■ Material to process:

1. 2-acyl-glycerophospho-glycerol acyltransferase (n-C12:0)
   2-Acyl-sn-glycero-3-phosphoglycerol (n-C12:0) + ATP + Dodecanoate (n-C12:0) => AMP + Phosphatidylglycerol (didodecanoyl, n-C12:0) + Diphosphate  (cytoplasm)
   Genes: NBO_62gi001-t26_1-p1

2. 2-acyl-glycerophospho-glycerol acyltransferase (n-C14:1)
   2-Acyl-sn-glycero-3-phosphoglycerol (n-C14:1) + ATP + Tetradecenoate (n-C14:1) => AMP + Phosphatidylglycerol (ditetradec-7-enoyl, n-C14:1) + Diphosphate  (cytoplasm)
   Genes: NBO_62gi001-t26_1-p1

3. CDP-diacylglycerol synthetase (n-C16:1), EC 2.7.7.41
   CTP + H+ + 1,2-dihexadec-9-enoyl-sn-glycerol 3-phosphate => CDP-1,2-dihexadec-9-enoylglycerol + Diphosphate  (cytoplasm)
   Genes: NBO_441g0006-t26_1-p1 or NBO_52g0014-t26_1-p1 or NBO_52g0025-t26_1-p1

4. CDP-diacylglycerol synthetase (18:1(9Z)/16:0)
   CTP + 3 H+ + 1-(9Z)-octadecenoyl,2-hexadecanoyl-sn-glycerol 3-phosphate => CDP-1-(11Z)-octadecenoyl,2-hexadecanoyl-sn-glycerol + Diphosphate  (cytoplasm)
   Genes: NBO_441g0006-t26_1-p1 or NBO_52g0014-t26_1-p1

5. Lysophospholipase (18:0)
   1-Acyl-sn-glycero-3-phosphoethanolamine (n-C18:0) + H2O => Sn-Glycero-3-phosphoethanolamine + H+ + Octadecanoate (n-C18:0)  (cytoplasm)
   Genes: NBO_76g0020-t26_1-p1

6. Glycerophosphodiester phosphodiesterase (Glycerophosphoethanolamine), EC 3.1.4.2, 3.1.4.46
   Sn-Glycero-3-phosphoethanolamine + H2O => Ethanolamine + Glycerol 3-phosphate + H+  (cytoplasm)
   Genes: NBO_48g0008

7. Ethanolamine kinase, EC 2.7.1.82
   ATP + Ethanolamine => ADP + Ethanolamine phosphate + H+  (cytoplasm)
   Genes: NBO_61g0009

8. Phosphoethanolamine cytidyltransferase, EC 2.7.7.14
   CTP + Ethanolamine phosphate + H+ => CDPethanolamine + Diphosphate  (cytoplasm)
   Genes: NBO_1009g0003-t26_1-p1

9. CDP-ethanolamine: diacylglycerol ethanolamine phosphotransferase (18:0/18:1(9Z))
   1,2-Diacyl-sn-glycerol (1-octadecanoyl,2-(9Z)-octadecenoyl, 18:0/18:1(9Z)) + CDPethanolamine => CMP + H+ + Phosphatidylethanolamine (18:0/18:1(9Z))  (cytoplasm)
   Genes: NBO_220g0001-t26_1-p1

10. CDP-ethanolamine: diacylglycerol ethanolamine phosphotransferase (18:1(11Z)/18:1(9Z))
   1,2-Diacyl-sn-glycerol (1-(11Z)-octadecenoyl,2-(9Z)-octadecenoyl, 18:1(11Z)/18:1(9Z)) + CDPethanolamine => CMP + H+ + Phosphatidylethanolamine (18:1(11Z)/18:1(9Z))  (cytoplasm)
   Genes: NBO_220g0001-t26_1-p1

11. Phospholipase D (18:1(11Z)/18:1(9Z))
   H2O + Phosphatidylethanolamine (18:1(11Z)/18:1(9Z)) => Ethanolamine + H+ + 1-(11Z)-octadecenoyl,2-(9Z)-octadecenoyl-sn-glycerol 3-phosphate  (cytoplasm)

12. CDP-ethanolamine: diacylglycerol ethanolamine phosphotransferase (18:1(9Z)/18:1(9Z))
   1,2-Diacyl-sn-glycerol (1,2-di-(9Z)-octadecenoyl, 18:1(9Z)/18:1(9Z)) + CDPethanolamine => CMP + H+ + Phosphatidylethanolamine (18:1(9Z)/18:1(9Z))  (cytoplasm)
   Genes: NBO_220g0001-t26_1-p1

13. Glycerol 3 phosphate dehydrogenase  menaquinone 7
   Glycerol 3-phosphate + Menaquinone 7 => Dihydroxyacetone phosphate + Menaquinol 7  (cytoplasm)
   Genes: NBO_84g0004-t26_1-p1

14. Glycerol 3 phosphate dehydrogenase  NAD, EC 1.1.1.94, 1.1.1.8
   Dihydroxyacetone phosphate + H+ + NADH => Glycerol 3-phosphate + NAD+  (cytoplasm)
   Genes: NBO_360g0005-t26_1-p1 or NBO_1059gi002

15. Glycerol-3-phosphate oxidase, EC 1.1.3.21
   Dihydroxyacetone phosphate + Hydrogen peroxide => Glycerol 3-phosphate + O2  (cytoplasm)
   Genes: NBO_84g0004-t26_1-p1

16. 2-acyl-glycerophospho-glycerol acyltransferase (n-C18:0)
   2-Acyl-sn-glycero-3-phosphoglycerol (n-C18:0) + ATP + Octadecanoate (n-C18:0) => AMP + Phosphatidylglycerol (dioctadecanoyl, n-C18:0) + Diphosphate  (cytoplasm)
   Genes: NBO_62gi001-t26_1-p1

17. 2-acyl-glycerophospho-ethanolamine acyltransferase (n-C18:0), EC 2.3.1.40
   2-Acyl-sn-glycero-3-phosphoethanolamine (n-C18:0) + ATP + Octadecanoate (n-C18:0) => AMP + Phosphatidylethanolamine (dioctadecanoyl, n-C18:0) + Diphosphate  (cytoplasm)
   Genes: NBO_62gi001-t26_1-p1

18. Lysophospholipase (18:1(9Z))
   1-Acyl-sn-glycero-3-phosphoethanolamine (18:1(9Z)) + H2O => Sn-Glycero-3-phosphoethanolamine + H+ + Octadecenoate (18:1(9Z))  (cytoplasm)
   Genes: NBO_76g0020-t26_1-p1

19. 2-acyl-glycerophospho-ethanolamine acyltransferase (n-C14:0)
   2-Acyl-sn-glycero-3-phosphoethanolamine (n-C14:0) + ATP + Tetradecanoate (n-C14:0) => AMP + Phosphatidylethanolamine (ditetradecanoyl, n-C14:0) + Diphosphate  (cytoplasm)
   Genes: NBO_62gi001-t26_1-p1

20. 2-acyl-glycerophospho-ethanolamine acyltransferase (n-C16:0), EC 2.3.1.40
   2-Acyl-sn-glycero-3-phosphoethanolamine (n-C16:0) + ATP + Hexadecanoate (n-C16:0) => AMP + Phosphatidylethanolamine (dihexadecanoyl, n-C16:0) + Diphosphate  (cytoplasm)
   Genes: NBO_62gi001-t26_1-p1

21. 2-acyl-glycerophospho-glycerol acyltransferase (n-C16:1)
   2-Acyl-sn-glycero-3-phosphoglycerol (n-C16:1) + ATP + Hexadecenoate (n-C16:1) => AMP + Phosphatidylglycerol (dihexadec-9-enoyl, n-C16:1) + Diphosphate  (cytoplasm)
   Genes: NBO_62gi001-t26_1-p1

22. CDP-diacylglycerol synthetase (n-C12:0), EC 2.7.7.41
   CTP + H+ + 1,2-didodecanoyl-sn-glycerol 3-phosphate => CDP-1,2-didodecanoylglycerol + Diphosphate  (cytoplasm)
   Genes: NBO_441g0006-t26_1-p1 or NBO_52g0014-t26_1-p1 or NBO_52g0025-t26_1-p1

23. CDP-diacylglycerol synthetase (n-C14:1), EC 2.7.7.41
   CTP + H+ + 1,2-ditetradec-7-enoyl-sn-glycerol 3-phosphate => CDP-1,2-ditetradec-7-enoylglycerol + Diphosphate  (cytoplasm)
   Genes: NBO_441g0006-t26_1-p1 or NBO_52g0014-t26_1-p1 or NBO_52g0025-t26_1-p1

24. CDP-diacylglycerol synthetase (n-C16:0), EC 2.7.7.41
   CTP + H+ + 1,2-dihexadecanoyl-sn-glycerol 3-phosphate => CDP-1,2-dihexadecanoylglycerol + Diphosphate  (cytoplasm)
   Genes: NBO_441g0006-t26_1-p1 or NBO_52g0014-t26_1-p1 or NBO_52g0025-t26_1-p1

25. 2-acyl-glycerophospho-ethanolamine acyltransferase (n-C14:1)
   2-Acyl-sn-glycero-3-phosphoethanolamine (n-C14:1) + ATP + Tetradecenoate (n-C14:1) => AMP + Phosphatidylethanolamine (ditetradec-7-enoyl, n-C14:1) + Diphosphate  (cytoplasm)
   Genes: NBO_62gi001-t26_1-p1

26. 2-acyl-glycerophospho-glycerol acyltransferase (n-C16:0)
   2-Acyl-sn-glycero-3-phosphoglycerol (n-C16:0) + ATP + Hexadecanoate (n-C16:0) => AMP + Phosphatidylglycerol (dihexadecanoyl, n-C16:0) + Diphosphate  (cytoplasm)
   Genes: NBO_62gi001-t26_1-p1

27. CDP-diacylglycerol synthetase (n-C14:0), EC 2.7.7.41
   CTP + H+ + 1,2-ditetradecanoyl-sn-glycerol 3-phosphate => CDP-1,2-ditetradecanoylglycerol + Diphosphate  (cytoplasm)
   Genes: NBO_441g0006-t26_1-p1 or NBO_52g0014-t26_1-p1 or NBO_52g0025-t26_1-p1

28. Choline phosphate cytididyltransferase, EC 2.7.7.15
   Choline phosphate + CTP + H+ => CDPcholine + Diphosphate  (cytoplasm)
   Genes: NBO_6g0039-t26_1-p1

29. CDP-diacylglycerol synthetase (18:1(11Z)/16:0)
   CTP + 3 H+ + 1-(11Z)-octadecenoyl,2-hexadecanoyl-sn-glycerol 3-phosphate => CDP-1-(9Z)-octadecenoyl,2-hexadecanoyl-sn-glycerol + Diphosphate  (cytoplasm)
   Genes: NBO_441g0006-t26_1-p1 or NBO_52g0014-t26_1-p1

30. Lysophospholipase (18:1(11Z))
   1-Acyl-sn-glycero-3-phosphoethanolamine (18:1(11Z)) + H2O => Sn-Glycero-3-phosphoethanolamine + H+ + Octadecenoate (n-C18:1)  (cytoplasm)
   Genes: NBO_76g0020-t26_1-p1

31. 2-acyl-glycerophospho-ethanolamine acyltransferase (n-C18:1)
   2-Acyl-sn-glycero-3-phosphoethanolamine (n-C18:1) + ATP + Octadecenoate (n-C18:1) => AMP + Phosphatidylethanolamine (dioctadec-11-enoyl, n-C18:1) + Diphosphate  (cytoplasm)
   Genes: NBO_62gi001-t26_1-p1

32. 2-acyl-glycerophospho-glycerol acyltransferase (n-C18:1)
   2-Acyl-sn-glycero-3-phosphoglycerol (n-C18:1) + ATP + Octadecenoate (n-C18:1) => AMP + Phosphatidylglycerol (dioctadec-11-enoyl, n-C18:1) + Diphosphate  (cytoplasm)
   Genes: NBO_62gi001-t26_1-p1

33. Lysophospholipase (18:2(9Z,12Z))
   1-Acyl-sn-glycero-3-phosphoethanolamine (18:2(9Z,12Z)) + H2O => Sn-Glycero-3-phosphoethanolamine + H+ + Linoleic acid (all cis C18:2) n-6  (cytoplasm)
   Genes: NBO_76g0020-t26_1-p1

34. 2-acyl-glycerophospho-ethanolamine acyltransferase (n-C12:0)
   2-Acyl-sn-glycero-3-phosphoethanolamine (n-C12:0) + ATP + Dodecanoate (n-C12:0) => AMP + Phosphatidylethanolamine (didodecanoyl, n-C12:0) + Diphosphate  (cytoplasm)
   Genes: NBO_62gi001-t26_1-p1

35. 2-acyl-glycerophospho-ethanolamine acyltransferase (n-C16:1)
   2-Acyl-sn-glycero-3-phosphoethanolamine (n-C16:1) + ATP + Hexadecenoate (n-C16:1) => AMP + Phosphatidylethanolamine (dihexadec-9enoyl, n-C16:1) + Diphosphate  (cytoplasm)
   Genes: NBO_62gi001-t26_1-p1

36. 2-acyl-glycerophospho-glycerol acyltransferase (n-C14:0)
   2-Acyl-sn-glycero-3-phosphoglycerol (n-C14:0) + ATP + Tetradecanoate (n-C14:0) => AMP + Phosphatidylglycerol (ditetradecanoyl, n-C14:0) + Diphosphate  (cytoplasm)
   Genes: NBO_62gi001-t26_1-p1

37. CDP-diacylglycerol synthetase (n-C18:0), EC 2.7.7.41
   CTP + H+ + 1,2-dioctadecanoyl-sn-glycerol 3-phosphate => CDP-1,2-dioctadecanoylglycerol + Diphosphate  (cytoplasm)
   Genes: NBO_441g0006-t26_1-p1 or NBO_52g0014-t26_1-p1 or NBO_52g0025-t26_1-p1

38. CDP-diacylglycerol synthetase (n-C18:1), EC 2.7.7.41
   CTP + H+ + 1,2-dioctadec-11-enoyl-sn-glycerol 3-phosphate => CDP-1,2-dioctadec-11-enoylglycerol + Diphosphate  (cytoplasm)
   Genes: NBO_441g0006-t26_1-p1 or NBO_52g0014-t26_1-p1 or NBO_52g0025-t26_1-p1

39. Phosphatidylinositol synthase (Homo sapiens), EC 2.7.8.11
   CDP-diacylglycerol(2-) + Myo-Inositol => CMP + H+ + 1-phosphatidyl-1D-myo-inositol(1-)  (cytoplasm)
   Genes: NBO_83g0003 or NBO_362g0011

40. Phosphatidylinositol 4-kinase, EC 2.7.1.67
   ATP + 1-phosphatidyl-1D-myo-inositol(1-) => ADP + H+ + 1-phosphatidyl-1D-myo-inositol 4-phosphate(3-)  (cytoplasm)
   Genes: NBO_11g0071 or NBO_11g0075 or NBO_31g0011 or NBO_1570g0001

41. Phosphatidylinositol 4-phosphate 5-kinase, EC 2.7.1.68
   ATP + 1-phosphatidyl-1D-myo-inositol 4-phosphate(3-) => ADP + H+ + Phosphatidylinositol 4,5-bisphosphate  (cytoplasm)
   Genes: NBO_16g0056 or NBO_386g0018

42. Phosphatidate phosphatase (n-C16:0), EC 3.1.3.4
   H2O + 1,2-dihexadecanoyl-sn-glycerol 3-phosphate => 1,2-Diacyl-sn-glycerol (dihexadecanoyl, n-C16:0) + Phosphate  (cytoplasm)

43. Phosphatidylglycerol palmitate-delta3t-desaturase (18:1(11Z)/16:1(3E))
   Oxidized ferredoxin + 4 NADPH + O2 + Phosphatidylglycerol (1-(11Z)-octadecenoyl,2-hexadecanoyl, 18:1(11Z)/16:0) => Reduced ferredoxin + 2 H2O + 4 NADP+ + Phosphatidylglycerol (1-(11Z)-octadecenoyl,2-(3E)-hexadecenoyl, 18:1(11Z)/16:1(3E))  (cytoplasm)
   Genes: NBO_157g0001-t26_1-p1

■ Goal of the exercise: Go through the data line by line and say how many lines contain "kinase". Give the number alone.

■ Written solution: 3